Attitude which involves consciousness of one’s own intercultural competence and an internal shift in frame of reference, is a fundamental starting point of process orientation and it consequently enhances the external observable (behaving and communicating appropriately and effectively in intercultural situations) outcomes [3, 26]. The foundational role of attitude in intercultural competence was emphasised in the following statement by Okayama, Furoto and Edmonson (2001: p97)

“to maintain culturally competent attitudes as we continue to attain new knowledge and skills while building new relationships.
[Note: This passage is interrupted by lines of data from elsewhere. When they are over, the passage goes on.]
1,4-dihydroxy-2-naphthoate octaprenyltransferase | 1,4-Dihydroxy-2-naphthoate + H+ + All-trans-Octaprenyl diphosphate → 2-Demethylmenaquinol 8 + CO2 + Diphosphate | cytosol | 2.5.1.74 | menA | -
S-adenosylmethione:2-demthylmenaquinole methyltransferase (menaquinone 8) | 2-Demethylmenaquinol 8 + S-Adenosyl-L-methionine → S-Adenosyl-L-homocysteine + H+ + Menaquinol 8 | cytosol | 2.1.1.163 | ubiE | -
1-deoxy-D-xylulose 5-phosphate synthase | Glyceraldehyde 3-phosphate + H+ + Pyruvate → CO2 + 1-deoxy-D-xylulose 5-phosphate | cytosol | 2.2.1.7 | dxs | -
1-deoxy-D-xylulose reductoisomerase | 1-deoxy-D-xylulose 5-phosphate + H+ + Nicotinamide adenine dinucleotide phosphate - reduced → 2-C-methyl-D-erythritol 4-phosphate + Nicotinamide adenine dinucleotide phosphate | cytosol | 1.1.1.267 | dxr | -
2-C-methyl-D-erythritol 4-phosphate cytidylyltransferase | 2-C-methyl-D-erythritol 4-phosphate + CTP + H+ → 4-(cytidine 5'-diphospho)-2-C-methyl-D-erythritol + Diphosphate | cytosol | 2.7.7.60 | ispD | -
4-(cytidine 5'-diphospho)-2-C-methyl-D-erythritol kinase | 4-(cytidine 5'-diphospho)-2-C-methyl-D-erythritol + ATP → 2-phospho-4-(cytidine 5'-diphospho)-2-C-methyl-D-erythritol + ADP + H+ | cytosol | 2.7.1.148 | ispE | -
2-C-methyl-D-erythritol 2,4-cyclodiphosphate synthase | 2-phospho-4-(cytidine 5'-diphospho)-2-C-methyl-D-erythritol → 2-C-methyl-D-erythritol 2,4-cyclodiphosphate + CMP | cytosol | 4.6.1.12 | ispF | -
2C-methyl-D-erythritol 2,4 cyclodiphosphate dehydratase | 2-C-methyl-D-erythritol 2,4-cyclodiphosphate + Nicotinamide adenine dinucleotide - reduced → 1-hydroxy-2-methyl-2-(E)-butenyl 4-diphosphate + H2O + Nicotinamide adenine dinucleotide | cytosol | - | ispG | -
1-hydroxy-2-methyl-2-(E)-butenyl 4-diphosphate reductase (dmpp) | 1-hydroxy-2-methyl-2-(E)-butenyl 4-diphosphate + H+ + Nicotinamide adenine dinucleotide - reduced → Dimethylallyl diphosphate + H2O + Nicotinamide adenine dinucleotide | cytosol | 1.17.1.2 | ispH | -
Dimethylallyltranstransferase | Dimethylallyl diphosphate + Isopentenyl diphosphate → Geranyl diphosphate + Diphosphate | cytosol | 2.5.1.1 | ispA | -
Geranyltranstransferase | Geranyl diphosphate + Isopentenyl diphosphate → Farnesyl diphosphate + Diphosphate | cytosol | 2.5.1.10 | ispA | -
Heme O synthase | Farnesyl diphosphate + H2O + Protoheme → Heme O + Diphosphate | cytosol | 2.5.1.- | cyoE | -
Octaprenyl pyrophosphate synthase | Farnesyl diphosphate + 5 Isopentenyl diphosphate → All-trans-Octaprenyl diphosphate + 5 Diphosphate | cytosol | 2.5.1.90 | ispB | -
Hydroxybenzoate octaprenyltransferase | 4-Hydroxybenzoate + All-trans-Octaprenyl diphosphate → 3-Octaprenyl-4-hydroxybenzoate + Diphosphate | cytosol | 2.5.1.39 | ubiA | -
Octaprenyl-hydroxybenzoate decarboxylase | 3-Octaprenyl-4-hydroxybenzoate + H+ → 2-Octaprenylphenol + CO2 | cytosol | 4.1.1.98 | ubiD or ubiX | -
SMAD2 (SMAD family member 2) activates SMAD4 [BioGRID, CancerCellMap, Cui2007, HINT, HPRD, InnateDB, IntAct, KEGG, Lit-BM-17, NetPath, SIGNOR, SPIKE, SignaLink3, Wang; PMID 10781087, 11027280, 11264182, 11274206, 18783722, 28107544, 12794086, 9311995, 9346966, 11779503, 12167862, 12419246, 12732634, 15350224, 15613484, 15817471, 17272273, 17283070, 17591701, 18511908, 18729074, 19135894, 21297662, 21532621, 24157709, 33961781, 9111321, 9288972, 9389648, 15231748, 20211142, 21988832, 22442258, 35512704, 10199400, 10531362, 10878024, 11102446, 11114293, 11927552, 12543979, 12621041, 12808092, 15467747, 15761153, 15922743, 16751102, 16916642, 19139564, 19917253, 23788427, 24584437, 25514493, 25609649, 26555259, 9892009, 12374795, 17510063, 18568018, 9346908, 17145710, 12957874, 18988627, 21071413, 21454478, 23331499]
SKI (Ski oncogene) activates (majority of sources) or inhibits SMAD4 [CancerCellMap, Cui2007, HINT, HPRD, InnateDB, IntAct, Lit-BM-17, NetPath, SIGNOR, SPIKE, SignaLink3, Wang; PMID 10485843, 10575014, 12419246, 12732634, 12764135, 12857746, 12874272, 14525983, 19032343, 26977879, 33961781, 15231748, 10531062, 14699069, 15761153, 17469184, 20959473, 25609649, 25670202, 12793438, 17145710, 21071413, 23331499]
SMAD1 (SMAD family member 1) activates SMAD4 [BioGRID, HINT, HPRD, HuRI, IntAct, KEGG, Lit-BM-17, SIGNOR, SPIKE, SignaLink3, Wang; PMID 11700304, 11779505, 14701756, 17183365, 24412244, 31467278, 9111321, 9436979, 15231748, 15761153, 32296183, 35512704, 10531362, 12167862, 12874272, 26555259, 20957627, 21454478, 16189514, 14534577, 18988627, 21071413, 23331499]
SKIL (Ski-like protein) activates (majority of sources) or inhibits SMAD4 [CancerCellMap, Cui2007, HINT, HPRD, InnateDB, IntAct, Lit-BM-17, NetPath, SIGNOR, SPIKE, SignaLink3, Wang; PMID 10531062, 12764135, 28397834, 33961781, 15231748, 15761153, 17469184, 25059663, 25609649, 17510063, 12793438, 23331499]
BTRC (F-box/WD repeat-containing protein 1A) inhibits SMAD4 [BioGRID, CancerCellMap, HINT, HPRD, InnateDB, Lit-BM-17, NetPath, SIGNOR, SPIKE, Wang; PMID 15855639, 25373906, 26022109, 33199824, 14988407, 16865698, 15314162, 16189514]
UBE2I (SUMO-conjugating enzyme UBC9) activates (majority of sources) or inhibits SMAD4 [HINT, HPRD, HPRD-phos, InnateDB, IntAct, Lit-BM-17, NetPath, SIGNOR, SPIKE, Wang; PMID 12621041, 15637079, 15231748, 21988832, 16189514, 29892012, 31515488, 16713569]
COPS5 (COP9 signalosome complex subunit 5) inhibits (majority of sources) or activates SMAD4 [CancerCellMap, Cui2007, HINT, HPRD, Lit-BM-17, NetPath, SIGNOR, SPIKE, Wang; PMID 11818334, 14993265, 17583730, 24078030, 27060206, 1818334, 16713569]
EP300 (Histone acetyltransferase p300) activates (majority of sources) or inhibits SMAD4 [BioGRID, CancerCellMap, HINT, HPRD, InnateDB, NetPath, SignaLink3, Wang; PMID 36916236, 9843571, 19419955, 9679056, 21269274, 22033265, 23331499]
SMAD5 (SMAD family member 5) activates SMAD4 [HINT, HPRD, Lit-BM-17, SIGNOR, SPIKE, SignaLink3, Wang; PMID 16516194, 15231748, 10531362, 20957627, 16189514, 14534577, 23331499]
TRIM33 (E3 ubiquitin-protein ligase TRIM33) activates SMAD4 [BioGRID, HINT, IntAct, PhosphoPoint, SPIKE, SignaLink3; PMID 24307592, 15820681, 19135894, 20603019, 21597466, 21726812, 23331499]
SMAD9 (SMAD family member 9) activates SMAD4 [BioGRID, HINT, HPRD, HuRI, IntAct, SIGNOR, SPIKE, Wang; PMID 10583507, 25502805, 15231748, 16189514, 31515488, 20957627]
PIAS1 (E3 SUMO-protein ligase PIAS1) activates SMAD4 [Cui2007, HINT, HPRD, Lit-BM-17, SIGNOR, SPIKE, SignaLink3, Wang; PMID 15028714, 15231748, 21988832, 14514699, 23331499]
SUMO1 (Small ubiquitin-related modifier 1) activates SMAD4 [Cui2007, NetPath, SPIKE, SignaLink3, Wang; PMID 12740389, 14514699, 12813045, 21071413, 23331499]
GSK3B (Glycogen synthase kinase-3 beta) inhibits SMAD4 [IntAct, NetworKIN, PhosphoSite, SIGNOR, Sparser; PMID 35512704, 17570479, 25373906, 33199824]
PIAS4 (E3 SUMO-protein ligase PIAS4) activates (majority of sources) or inhibits SMAD4 [BioGRID, HPRD, Lit-BM-17, SIGNOR, SignaLink3, Wang; PMID 12740389, 12904571, 12815042, 23331499]
TGFBR1 (TGF-beta receptor type-1) activates SMAD4 [ACSN, HPRD, PhosphoPoint, Wang; PMID 11274345, 20060931, 21614932, 8774881]
TGFBR2 (TGF-beta receptor type-2) activates SMAD4 [ACSN, HPRD, PhosphoPoint, Wang; PMID 11274345, 20060931, 21614932, 8774881]
JUN (Transcription factor Jun) activates SMAD4 [CancerCellMap, HPRD, NetPath, SIGNOR, SPIKE, Wang; PMID 10220381, 9732876, 9312063]
NLK (Serine/threonine-protein kinase NLK) inhibits SMAD4 [InnateDB, IntAct, Lit-BM-17, PhosphoSite, RLIMS-P, Wang, iPTMnet; PMID 21988832, 23602568, 19690946]
STK11 (Serine/threonine-protein kinase STK11) inhibits SMAD4 [NetPath, PhosphoSite, REACH, RLIMS-P, SIGNOR, Sparser, iPTMnet; PMID 11741830, 20974850, 22835457]
USP9X (Ubiquitin carboxyl-terminal hydrolase 9X) activates SMAD4 [HPRD, SIGNOR, SPIKE; PMID 19135894, 20016939, 22298955]
ACVR1B (Activin receptor type-1B) activates SMAD4 [HPRD, PhosphoPoint, SPIKE, Wang; PMID 9892009, 16189514]
CREBBP (Histone lysine acetyltransferase CREBBP) inhibits SMAD4 [Cui2007, HPRD, NetPath, Wang; PMID 9679056, 9679060]
EIF4E (Eukaryotic translation initiation factor 4E) activates SMAD4 [SignaLink3; PMID 12150994, 23331499]
FBXW11 (F-box/WD repeat-containing protein 11) activates SMAD4 [SIGNOR, SignaLink3; PMID 14988407, 23331499]
HDAC1 (Histone deacetylase 1) inhibits SMAD4 [IntAct, NetPath, Wang; PMID 35512704, 10199400]
HYAL2 (Hyaluronidase-2) activates SMAD4 [SignaLink3; PMID 20542955, 23331499]
MAPK13 (Mitogen-activated protein kinase 13) acts on SMAD4 [HPRD, PhosphoPoint, SPIKE; PMID 15231748, 16189514]
MAPK3 (Mitogen-activated protein kinase 3) activates (majority of sources) or inhibits SMAD4 [HPRD, PhosphoNetworks, PhosphoSite, SIGNOR, Wang, iPTMnet, phosphoELM; PMID 12801888, 28115363]
NUP153 (Nuclear pore complex protein Nup153) activates SMAD4 [SignaLink3; PMID 12917407, 23331499]
NUP214 (Nuclear pore complex protein Nup214) activates SMAD4 [CancerCellMap, Cui2007, HPRD, NetPath, SIGNOR, SPIKE, SignaLink3, Wang; PMID 12917407, 23331499]
PIAS3 (E3 SUMO-protein ligase PIAS3) activates SMAD4 [HPRD, SPIKE, Wang; PMID 14691252, 16189514]
SKP2 (S-phase kinase-associated protein 2) inhibits SMAD4 [HINT, SIGNOR; PMID 15314162, 16865698]
SNIP1 (Smad nuclear-interacting protein 1) activates (majority of sources) or inhibits SMAD4 [CancerCellMap, Cui2007, HPRD, NetPath, SIGNOR, SPIKE, SignaLink3, Wang; PMID 10887155, 23331499]
STUB1 (E3 ubiquitin-protein ligase CHIP) inhibits SMAD4 [HINT, HPRD, SIGNOR; PMID 14701756, 15708501]
WWOX (WW domain-containing oxidoreductase) activates SMAD4 [SignaLink3; PMID 20542955, 23331499]
XPO1 (Exportin-1) activates (majority of sources) or inhibits SMAD4 [SIGNOR, SignaLink3; PMID 11074002, 23331499]
CAMK2G (Calcium/calmodulin-dependent protein kinase type II subunit gamma) acts on SMAD4 [HPRD, PhosphoPoint; PMID 11027280]
CDK2 (Cyclin-dependent kinase 2) inhibits SMAD4 [NetworKIN, Wang; PMID 17570479]
CHEK1 (Serine/threonine-protein kinase Chk1) acts on SMAD4 [HPRD, PhosphoPoint; PMID 15761153]
CITED1 (Cbp/p300-interacting transactivator 1) activates SMAD4 [CancerCellMap, Cui2007, HPRD, NetPath, SPIKE, Wang; PMID 9707553]
DAXX (Death domain-associated protein 6) inhibits SMAD4 [Lit-BM-17, Wang; PMID 15637079]
EIF2AK4 (eIF-2-alpha kinase GCN2) acts on SMAD4 [HPRD, PhosphoPoint; PMID 15761153]
ITK (Tyrosine-protein kinase ITK/TSK) acts on SMAD4 [HPRD, PhosphoPoint; PMID 15761153]
LIN7C+PALS1+PATJ complex activates SMAD4 [SIGNOR; PMID 9748228]
MAP2K2 (Dual specificity mitogen-activated protein kinase kinase 2) acts on SMAD4 [PhosphoSite; PMID 12801888]
MAPK1 (Mitogen-activated protein kinase 1) activates (majority of sources) or inhibits SMAD4 [BEL-Large-Corpus, HPRD, HPRD-phos, PhosphoPoint, PhosphoSite, SIGNOR, Wang, iPTMnet, phosphoELM; PMID 12801888]
MAPK8 (Mitogen-activated protein kinase 8) activates SMAD4 [NetworKIN, PhosphoNetworks, Wang; PMID 17570479]
NEK6 (Serine/threonine-protein kinase Nek6) acts on SMAD4 [HPRD, PhosphoPoint; PMID 15761153]
NUAK2 (NUAK family SNF1-like kinase 2) acts on SMAD4 [HPRD, PhosphoPoint; PMID 15761153]
PAK1 (Serine/threonine-protein kinase PAK 1) acts on SMAD4 [HPRD, PhosphoPoint; PMID 15761153]
PBK (Lymphokine-activated killer T-cell-originated protein kinase) acts on SMAD4 [HPRD, PhosphoPoint; PMID 15761153]
PDPK1 (3-phosphoinositide-dependent protein kinase 1) activates SMAD4 [NetPath, Wang; PMID 17327236]
PIAS2 (E3 SUMO-protein ligase PIAS2) activates SMAD4 [Cui2007, HPRD, SPIKE, Wang; PMID 14514699]
PLK1 (Serine/threonine-protein kinase PLK1) inhibits SMAD4 [SIGNOR; PMID 35437307]
PLK4 (Serine/threonine-protein kinase PLK4) acts on SMAD4 [HPRD, PhosphoPoint; PMID 15761153]
RIPK2 (Receptor-interacting serine/threonine-protein kinase 2) acts on SMAD4 [HPRD, PhosphoPoint; PMID 15761153]
SMAD6 (SMAD family member 6) inhibits SMAD4 [SIGNOR, Wang; PMID 22298955]
SMURF1 (E3 ubiquitin-protein ligase SMURF1) inhibits SMAD4 [SIGNOR; PMID 15817471]
STK35 (Serine/threonine-protein kinase 35) acts on SMAD4 [HPRD, PhosphoPoint; PMID 15761153]
TGIF1 (Homeobox protein TGIF1) inhibits SMAD4 [NetPath, Wang; PMID 10199400]
TSSK3 (Testis-specific serine/threonine-protein kinase 3) acts on SMAD4 [HPRD, PhosphoPoint; PMID 15761153]
VPS39 (Vam6/Vps39-like protein) inhibits SMAD4 [NetPath, SIGNOR, SPIKE; PMID 12941698]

Awareness, the valuing of all cultures and a willingness to make changes are underlying attitudes that support everything that can be taught or learned” [27].

Therefore assessing first year medical students’ consciousness of their own intercultural competence could stimulate the students’ interest in developing capability to adapt to new cultural contexts for effective cross-cultural interactions with patients from different ethnic backgrounds as they progress in their medical training and career path. Additionally, such assessment may aid early identification of learning gaps that could subsequently facilitate the establishment of training strategies that enhance the curriculum and foster professional development.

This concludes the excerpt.